EXERCISE DIRECTIONS :: Restate the whole of the data verbatim, omitting nothing.

RECORDS TO USE ::
GO term: T cell differentiation
Species: Rattus norvegicus
Database: Gene Ontology annotations
Description: The process in which a precursor cell type acquires characteristics of a more mature T-cell. A T cell is a type of lymphocyte whose definin characteristic is the expression of a T cell receptor complex.
Identifier: GO:0030217
Synonyms: T lymphocyte differentiation; T-cell differentiation; T-lymphocyte differentiation
Parent terms: is a lymphocyte differentiation; is a T cell activation
Child terms with annotated genes: T cell differentiation involved in immune response (38); T cell lineage commitment (27); somatic diversification of T cell receptor genes (5); pro-T cell differentiation (3); T cell differentiation in thymus (63); extrathymic T cell differentiation (3); gamma-delta T cell differentiation (7); T cell selection (49); cytotoxic T cell differentiation (1); regulatory T cell differentiation (12); alpha-beta T cell differentiation (86); exhausted T cell differentiation (11)
Aspect: biological process
Evidence codes: IBA biological aspect of ancestor; IEA electronic annotation; IEP expression pattern; ISO sequence orthology; ISS sequence or structural similarity; NAS non-traceable author statement

Genes annotated directly (11):
- Bcl11a (BCL11 transcription factor A): acts upstream of or within, ISO | involved in, IEA
- Bcl11b (BCL11 transcription factor B): involved in, IEA
- Cd4 (Cd4 molecule): involved in, IEA; ISO; ISS PMID:1533274
- Coro1a (coronin 1A): involved in, NAS PMID:14734608
- Gimap5 (GTPase, IMAP family member 5): involved in, IEP PMID:16103028
- Ikzf1 (IKAROS family zinc finger 1): acts upstream of or within, ISO | involved in, IEA
- Jag2 (jagged canonical Notch ligand 2): involved in, ISO; ISS PMID:10383933
- Lck (LCK proto-oncogene, Src family tyrosine kinase): involved in, IBA; ISO
- Lep (leptin): involved in, ISS; IEA; ISO
- Ptprk (protein tyrosine phosphatase, receptor type, K): involved in, IEP PMID:17434290
- Sstr1 (somatostatin receptor 1): involved in, NAS PMID:8932524

Genes annotated directly: involved in, IEA; ISO (6):
Chd7, Gphra, Ikzf3, Lmbr1l, Nfkbiz, Rhoh

Genes annotated directly: acts upstream of or within, ISO (26):
- Ascl2 (achaete-scute family bHLH transcription factor 2)
- Bcl2 (BCL2, apoptosis regulator)
- Ctnnb1 (catenin beta 1)
- Cyrib (CYFIP related Rac1 interactor B)
- Egr1 (early growth response 1)
- Fosl2 (FOS like 2, AP-1 transcription factor subunit)
- Gata3 (GATA binding protein 3)
- Gimap1 (GTPase, IMAP family member 1)
- Hmga1 (high mobility group AT-hook 1)
- Il7r (interleukin 7 receptor)
- Itpripl1 (ITPRIP like 1)
- Kdelr1 (KDEL endoplasmic reticulum protein retention receptor 1)
- Lipa (lipase A, lysosomal acid type)
- Muc19 (mucin 19, oligomeric)
- Nfatc3 (nuclear factor of activated T-cells 3)
- Patz1 (POZ (BTB) and AT hook containing zinc finger 1)
- Pknox1 (PBX/knotted 1 homeobox 1)
- Ppp3cb (protein phosphatase 3 catalytic subunit beta)
- Prex1 (phosphatidylinositol-3,4,5-trisphosphate-dependent Rac exchange factor 1)
- Ptpn22 (protein tyrosine phosphatase, non-receptor type 22)
- Rag2 (recombination activating 2)
- Runx2 (RUNX family transcription factor 2)
- Sp3 (Sp3 transcription factor)
- Tbx21 (T-box transcription factor 21)
- Tgfb1 (transforming growth factor, beta 1)
- Vav1 (vav guanine nucleotide exchange factor 1)

Genes annotated directly: involved in, ISO (8):
Kat7, Zbtb35, Enpp1, Traf3ip2, Kit, Sox4, Prr7, Dll4

Genes annotated directly: involved in, ISS; ISO (5):
Lepr Lfng Nhej1 Ptpn2 Ptprc

Further genes annotated to more specific terms (151):
Batf, Prkdc, Skint10, Bcl3, Zfp36l2, Wnt1, Zbtb46, Cd3e, Abl1, Clec4d, Yy1, Ctsl, Mr1, Atp7a, Stk11, Pdp2, Slamf6, Pla2g2d, Fzd8, Tbk1, Ptger4, Stat5a, Tsc1, Pax1, Ptcra,
Icos, Atf2, Zap70, Klrc1, Irf4, Il7, Sema4a, Cd3d, Mafb, Cd28, Cd74, Ifitm2, Fzd5, Kmt2a, Lig4, Mink1, Txk, Itk, Rps6, Ifitm3, Ripk3, Adam17, Themis, Il10, Relb,
RT1-DMa, Il18r1, Tnfsf8, Ifng, Ccr7, Ccr9, Gba1, Xrcc4, Otud5, Ncor1, Cyld, Prdm16, Foxp1, Rc3h2, Tox, Fcer1g, Stat3, Armc5, Il21, Stat1, Sox13, Rc3h1, Lef1, Ccr6, Cd8a,
Anxa1, Nkap, Foxp3, Abl2, Spn, Kctd9, Shh, Cdk6, B2m, Cd3g, Rhoa, Rora, Card11, Il4, Braf, Tcf3, Clec4e, Stat4, Myb, Stat6, Usp44, Rsad2, Fut7, Spi1, Ly9,
Eomes, Foxn1, Flt3, Icoslg, Rag1, Il15, Gli3, Srf, Mtor, Wnt4, Tmem98, Ncaph2, Btnl3, Psap, Men1, Gpr18, Apc, Dnaja3, Zbtb1, Blm, Zbtb7b, Scart1, Mpzl2, Fzd7, Jmjd6,
Fas, Tcf7, Dock2, Cd1d1, Zfp36l1, Fadd, Il6, Hmgb1, Irf1, Entpd7, Syk, Rpl22, Pik3r1, Nkx2-3, Tp53, Psmb11, Rabl3, Atg5, Il6r, Rorc, Stat5b, Il12b, Aire, Gpr183, Cracr2a,
Satb1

ANSWER AREA ::
GO term: T cell differentiation
Species: Rattus norvegicus
Database: Gene Ontology annotations
Description: The process in which a precursor cell type acquires characteristics of a more mature T-cell. A T cell is a type of lymphocyte whose definin characteristic is the expression of a T cell receptor complex.
Identifier: GO:0030217
Synonyms: T lymphocyte differentiation; T-cell differentiation; T-lymphocyte differentiation
Parent terms: is a lymphocyte differentiation; is a T cell activation
Child terms with annotated genes: T cell differentiation involved in immune response (38); T cell lineage commitment (27); somatic diversification of T cell receptor genes (5); pro-T cell differentiation (3); T cell differentiation in thymus (63); extrathymic T cell differentiation (3); gamma-delta T cell differentiation (7); T cell selection (49); cytotoxic T cell differentiation (1); regulatory T cell differentiation (12); alpha-beta T cell differentiation (86); exhausted T cell differentiation (11)
Aspect: biological process
Evidence codes: IBA biological aspect of ancestor; IEA electronic annotation; IEP expression pattern; ISO sequence orthology; ISS sequence or structural similarity; NAS non-traceable author statement

Genes annotated directly (11):
- Bcl11a (BCL11 transcription factor A): acts upstream of or within, ISO | involved in, IEA
- Bcl11b (BCL11 transcription factor B): involved in, IEA
- Cd4 (Cd4 molecule): involved in, IEA; ISO; ISS PMID:1533274
- Coro1a (coronin 1A): involved in, NAS PMID:14734608
- Gimap5 (GTPase, IMAP family member 5): involved in, IEP PMID:16103028
- Ikzf1 (IKAROS family zinc finger 1): acts upstream of or within, ISO | involved in, IEA
- Jag2 (jagged canonical Notch ligand 2): involved in, ISO; ISS PMID:10383933
- Lck (LCK proto-oncogene, Src family tyrosine kinase): involved in, IBA; ISO
- Lep (leptin): involved in, ISS; IEA; ISO
- Ptprk (protein tyrosine phosphatase, receptor type, K): involved in, IEP PMID:17434290
- Sstr1 (somatostatin receptor 1): involved in, NAS PMID:8932524

Genes annotated directly: involved in, IEA; ISO (6):
Chd7, Gphra, Ikzf3, Lmbr1l, Nfkbiz, Rhoh

Genes annotated directly: acts upstream of or within, ISO (26):
- Ascl2 (achaete-scute family bHLH transcription factor 2)
- Bcl2 (BCL2, apoptosis regulator)
- Ctnnb1 (catenin beta 1)
- Cyrib (CYFIP related Rac1 interactor B)
- Egr1 (early growth response 1)
- Fosl2 (FOS like 2, AP-1 transcription factor subunit)
- Gata3 (GATA binding protein 3)
- Gimap1 (GTPase, IMAP family member 1)
- Hmga1 (high mobility group AT-hook 1)
- Il7r (interleukin 7 receptor)
- Itpripl1 (ITPRIP like 1)
- Kdelr1 (KDEL endoplasmic reticulum protein retention receptor 1)
- Lipa (lipase A, lysosomal acid type)
- Muc19 (mucin 19, oligomeric)
- Nfatc3 (nuclear factor of activated T-cells 3)
- Patz1 (POZ (BTB) and AT hook containing zinc finger 1)
- Pknox1 (PBX/knotted 1 homeobox 1)
- Ppp3cb (protein phosphatase 3 catalytic subunit beta)
- Prex1 (phosphatidylinositol-3,4,5-trisphosphate-dependent Rac exchange factor 1)
- Ptpn22 (protein tyrosine phosphatase, non-receptor type 22)
- Rag2 (recombination activating 2)
- Runx2 (RUNX family transcription factor 2)
- Sp3 (Sp3 transcription factor)
- Tbx21 (T-box transcription factor 21)
- Tgfb1 (transforming growth factor, beta 1)
- Vav1 (vav guanine nucleotide exchange factor 1)

Genes annotated directly: involved in, ISO (8):
Kat7, Zbtb35, Enpp1, Traf3ip2, Kit, Sox4, Prr7, Dll4

Genes annotated directly: involved in, ISS; ISO (5):
Lepr Lfng Nhej1 Ptpn2 Ptprc

Further genes annotated to more specific terms (151):
Batf, Prkdc, Skint10, Bcl3, Zfp36l2, Wnt1, Zbtb46, Cd3e, Abl1, Clec4d, Yy1, Ctsl, Mr1, Atp7a, Stk11, Pdp2, Slamf6, Pla2g2d, Fzd8, Tbk1, Ptger4, Stat5a, Tsc1, Pax1, Ptcra,
Icos, Atf2, Zap70, Klrc1, Irf4, Il7, Sema4a, Cd3d, Mafb, Cd28, Cd74, Ifitm2, Fzd5, Kmt2a, Lig4, Mink1, Txk, Itk, Rps6, Ifitm3, Ripk3, Adam17, Themis, Il10, Relb,
RT1-DMa, Il18r1, Tnfsf8, Ifng, Ccr7, Ccr9, Gba1, Xrcc4, Otud5, Ncor1, Cyld, Prdm16, Foxp1, Rc3h2, Tox, Fcer1g, Stat3, Armc5, Il21, Stat1, Sox13, Rc3h1, Lef1, Ccr6, Cd8a,
Anxa1, Nkap, Foxp3, Abl2, Spn, Kctd9, Shh, Cdk6, B2m, Cd3g, Rhoa, Rora, Card11, Il4, Braf, Tcf3, Clec4e, Stat4, Myb, Stat6, Usp44, Rsad2, Fut7, Spi1, Ly9,
Eomes, Foxn1, Flt3, Icoslg, Rag1, Il15, Gli3, Srf, Mtor, Wnt4, Tmem98, Ncaph2, Btnl3, Psap, Men1, Gpr18, Apc, Dnaja3, Zbtb1, Blm, Zbtb7b, Scart1, Mpzl2, Fzd7, Jmjd6,
Fas, Tcf7, Dock2, Cd1d1, Zfp36l1, Fadd, Il6, Hmgb1, Irf1, Entpd7, Syk, Rpl22, Pik3r1, Nkx2-3, Tp53, Psmb11, Rabl3, Atg5, Il6r, Rorc, Stat5b, Il12b, Aire, Gpr183, Cracr2a,
Satb1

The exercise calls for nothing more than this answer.